News

Kerugian Negara dari Korupsi Timah Rp271 Triliun, CERI: Kejagung Dahului BPK


 

Sampai saat ini, Kejaksaan Agung (Kejagung) terus mengembangkan kasus dugaan korupsi PT Timah (Persero/TINS) Tbk. Selalu menempeli perilaku kotor ini dengan kerugian negara Rp271 triliun. Benarkah?

Direktur Eksekutif Center of Energy and Resources Indonesia (CERI), Yusri Usman, mengatakan, Badan Pemeriksa Keuangan (BPK) adalah lembaga yang menurut konstitusi berwenang dalam melakukan penghitungan kerugian negara atas tindak pidana korupsi atau tipikor.

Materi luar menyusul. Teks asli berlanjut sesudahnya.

One subsystem of B_fragilis_HM_709 (behzadk/ParaGEM), a genome-scale metabolic model of an organism or community that the file does not name: 39 reactions and 21 genes.
The model file names no subsystems; reactions are grouped by the subsystem or pathway that their identifiers have in BiGG, VMH, KEGG or MetaCyc.

1. Acetaldehyde reversible transport
   Acetaldehyde [extracellular space] ⇌ Acetaldehyde [cytosol]
   Genes: spontaneous

2. Adenine transport in via proton symport
   Adenine [extracellular space] + H+ [extracellular space] → Adenine [cytosol] + H+ [cytosol]
   Genes: EIK37446_1

3. L alanine reversible transport via proton symport
   L-Alanine [extracellular space] + H+ [extracellular space] ⇌ L-Alanine [cytosol] + H+ [cytosol]
   Genes: EIK37443_1

4. D arabinose reversible transport
   D Arabinose [extracellular space] ⇌ D Arabinose [cytosol]

5. L arganine reversible transport via proton symport
   L-Arginine [extracellular space] + H+ [extracellular space] → L-Arginine [cytosol] + H+ [cytosol]
   Genes: EIK38712_1

6. L-asparate transport via proton symport (3 H)
   L-Aspartate [extracellular space] + 3 H+ [extracellular space] → L-Aspartate [cytosol] + 3 H+ [cytosol]
   Genes: EIK37773_1

7. Choline transport via proton symport
   Choline [extracellular space] + H+ [extracellular space] ⇌ Choline [cytosol] + H+ [cytosol]

8. Deoxyadenosine transport in via proton symport
   Deoxyadenosine [extracellular space] + H+ [extracellular space] → Deoxyadenosine [cytosol] + H+ [cytosol]
   Genes: EIK38368_1

9. M-diaminopimelic acid ABC transport
   ATP [cytosol] + H2O [cytosol] + Meso-2,6-Diaminoheptanedioate [extracellular space] → Meso-2,6-Diaminoheptanedioate [cytosol] + ADP [cytosol] + H+ [cytosol] + Phosphate [cytosol]

10. Deoxycytidine transport in via proton symport
   Deoxycytidine [extracellular space] + H+ [extracellular space] → Deoxycytidine [cytosol] + H+ [cytosol]
   Genes: EIK38368_1

11. Deoxyguanosine transport in via proton symport
   Deoxyguanosine [extracellular space] + H+ [extracellular space] → Deoxyguanosine [cytosol] + H+ [cytosol]
   Genes: EIK38368_1

12. Deoxyinosine transport in via proton symport
   Deoxyinosine [extracellular space] + H+ [extracellular space] → Deoxyinosine [cytosol] + H+ [cytosol]
   Genes: EIK38368_1

13. D lactate transport via proton symport
   H+ [extracellular space] + D-Lactate [extracellular space] ⇌ H+ [cytosol] + D-Lactate [cytosol]
   Genes: EIK39655_1

14. Deoxyuridine transport in via proton symport
   Deoxyuridine [extracellular space] + H+ [extracellular space] → Deoxyuridine [cytosol] + H+ [cytosol]
   Genes: EIK38368_1

15. Ethanolamine transport via diffusion  extracellular
   Ethanolamine [extracellular space] ⇌ Ethanolamine [cytosol]

16. L-fucose transport via proton symport
   L-Fucose [extracellular space] + H+ [extracellular space] ⇌ L-Fucose [cytosol] + H+ [cytosol]
   Genes: EIK39076_1

17. Fumarate transport via proton symport (3 H)
   Fumarate [extracellular space] + 3 H+ [extracellular space] → Fumarate [cytosol] + 3 H+ [cytosol]
   Genes: EIK37773_1

18. D-glucose transport in via proton symport
   D-Glucose [extracellular space] + H+ [extracellular space] → D-Glucose [cytosol] + H+ [cytosol]
   Genes: EIK37005_1

19. Glycolate transport via proton symport, reversible
   Glycolate [extracellular space] + H+ [extracellular space] ⇌ Glycolate [cytosol] + H+ [cytosol]

20. Guanosine transport in via proton symport
   Guanosine [extracellular space] + H+ [extracellular space] → Guanosine [cytosol] + H+ [cytosol]
   Genes: EIK38368_1

21. Guanine reversible transport via proton symport
   Guanine [extracellular space] + H+ [extracellular space] → Guanine [cytosol] + H+ [cytosol]
   Genes: EIK37446_1

22. H2O transport via diffusion
   H2O [extracellular space] ⇌ H2O [cytosol]
   Genes: EIK37056_1 or spontaneous

23. H2St
   Hydrogen sulfide [extracellular space] ⇌ Hydrogen sulfide [cytosol]
   Genes: spontaneous

24. Potassium reversible transport  via proton symport
   H+ [extracellular space] + Potassium [extracellular space] → H+ [cytosol] + Potassium [cytosol]
   Genes: EIK36746_1 or EIK37401_1 or EIK39256_1 or (EIK36746_1 and EIK38512_1) or (EIK39256_1 and EIK39257_1)

25. Lactose transport via proton symport
   H+ [extracellular space] + Lactose [extracellular space] ⇌ H+ [cytosol] + Lactose [cytosol]

26. Malate transport via proton symport (3 H)
   3 H+ [extracellular space] + L-Malate [extracellular space] → 3 H+ [cytosol] + L-Malate [cytosol]
   Genes: EIK37773_1

27. Maltotetraose transport via ABC system, EC 3.6.3
   ATP [cytosol] + H2O [cytosol] + Maltotetraose [extracellular space] → ADP [cytosol] + H+ [cytosol] + Maltotetraose [cytosol] + Phosphate [cytosol]

28. L methionine reversible transport via proton symport
   H+ [extracellular space] + L-Methionine [extracellular space] ⇌ H+ [cytosol] + L-Methionine [cytosol]

29. Sodium proton antiporter  HNA is 11
   Sodium [cytosol] + H+ [extracellular space] → H+ [cytosol] + Sodium [extracellular space]
   Genes: EIK39353_1 or EIK39938_1 or EIK40393_1 or EIK40547_1

30. Ammonia reversible transport
   Ammonium [extracellular space] ⇌ Ammonium [cytosol]
   Genes: spontaneous

31. NO transport (diffusion)
   Nitric oxide [extracellular space] ⇌ Nitric oxide [cytosol]

32. L proline reversible transport via proton symport
   H+ [extracellular space] + L-Proline [extracellular space] ⇌ H+ [cytosol] + L-Proline [cytosol]
   Genes: EIK36857_1

33. SO4t4 2
   2 Sodium [extracellular space] + Sulfate [extracellular space] → 2 Sodium [cytosol] + Sulfate [cytosol]
   Genes: EIK39806_1

34. Spermidine transport out via proton antiport
   Spermidine [cytosol] + H+ [extracellular space] → H+ [cytosol] + Spermidine [extracellular space]

35. Succintate transport via proton symport (3 H)
   3 H+ [extracellular space] + Succinate [extracellular space] → 3 H+ [cytosol] + Succinate [cytosol]
   Genes: EIK37773_1

36. Succinate transport via proton symport
   H+ [extracellular space] + Succinate [extracellular space] ⇌ H+ [cytosol] + Succinate [cytosol]
   Genes: EIK37773_1

37. Uracil transport via facilated diffusion
   Uracil [extracellular space] ⇌ Uracil [cytosol]
   Genes: EIK39937_1

38. Uridine transport in via proton symport
   H+ [extracellular space] + Uridine [extracellular space] → H+ [cytosol] + Uridine [cytosol]
   Genes: EIK38368_1

39. Xanthosine transport in via proton symport
   H+ [extracellular space] + Xanthosine [extracellular space] ⇌ H+ [cytosol] + Xanthosine [cytosol]
   Genes: EIK38368_1

Subsystem: Transport, extracellular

“Sementara angka Rp271 triliun itu, berasal dari perhitungan Guru Besar Fakultas Kehutanan IPB, Bambang Hero Saharjo. Yakni, kerugian ekologis di konsesi PT Timah yang diamati menggunakan citra satelit dari tahun 2015 sampai 2022. Jadi bukan dari BPK angka itu,” papar Yusri, Jakarta, Rabu (3/4/2024).

Menurut Yusri, munculnya angka kerugian Rp271 triliun itu juga aneh. Karena, setiap pemilik izin usaha pertambangan (IUP) Operasi Produksi, menurut PP nomor 96 Tahun 2021 tentang Pertambangan Mineral dan Batu bara (Minerba) diwajibkan menempatkan jaminan reklamasi (jamrek) yang besarnya ditentukan Direktorat Jenderal Minerba Kementerian ESDM.

Dana jamrek tersebut, kata Yusri, digunakan Ditjen Minerba untuk memulihkan lubang tambang jika pemilik IUP tidak melakukan reklamasi.

Selain itu, dana jamrek menjadi syarat pengurusan rancana kerja dan anggaran biaya (RKAB) setiap tahun. Sehingga muncul pertanyaan, apakah seluruh pemegang IUP tidak setorkan dana jamrek dengan persetujuan oknum Ditjen Minerba Kementerian ESDM. “Itu lebih celaka lagi,” tandasnya.

“Selain itu, Kerugian akibat kerusakan lingkungan berbeda dengan kerugian negara, sebagaimana diatur dalam Pasal 2 dan 3 UU Pemberantasan Tindak Pidana Korupsi (PTPK), jadi masyarakat jangan dikasih informasi yang menyesatkan,” kata Yusri.

Yusri menambahkan, penghitungan pakar IPB itu, seharusnya tidak serta-merta dijadikan Kejagung sebagai patokan. Secara konstitusional BPK lebih berhak menghitung besarnya kerugian negara.

“Jangan main-main ini lho. Karena menyangkut harkat dan martabat 16 warga negara yang saat ini sudah ditetapkan sebagai tersangka, serta nama baik keluarganya,” ucap Yusri.

Menurut Yusri, pola-pola ini sangatkah tidak manusiawi. Aparat gedung bundar, terkesan hanya mencari sensasi dengan menyebutkan angka yang fantastis.

“Betul saya setuju kita harus mendukung pemberantasan korupsi secara tuntas dan jangan tebang pilih, karena ini merupakan kejahatan luar biasa yang masih mendarah daging di republik kita. Tetapi harus juga dengan cara yang menjunjung hak asasi manusia,” tegas Yusri.

Yusri menyampaikan kekhawatirannya karena cara aparat penegak hukum mencari sensasi ini malah menjadi plesetan di masyarakat. “Malah telah mendidik masyarakat kita tidak sehat dan menjadi pergunjingan yang tidak sesuai dan terkesan dibesar-besarkan,” ungkapnya.

Ia pun menambahkan kewenangan BPK RI sebagai pemeriksa pengelolaan dan tanggung jawab keuangan negara tertuang dalam Pasal 23E UUD 1945 dan dipertegas kembali dalam UU No.15 Tahun 2006 tentang BPK.

“Sehingga sebagai lembaga pemeriksa tertinggi harus menghitung kerugian negara secara adil, bijaksana, objektif dan komperhensif terhadap dugaan korupsi tata niaga timah di IUP PT Timah Tbk agar publik tidak simpang siur memahaminya,” pungkas Yusri.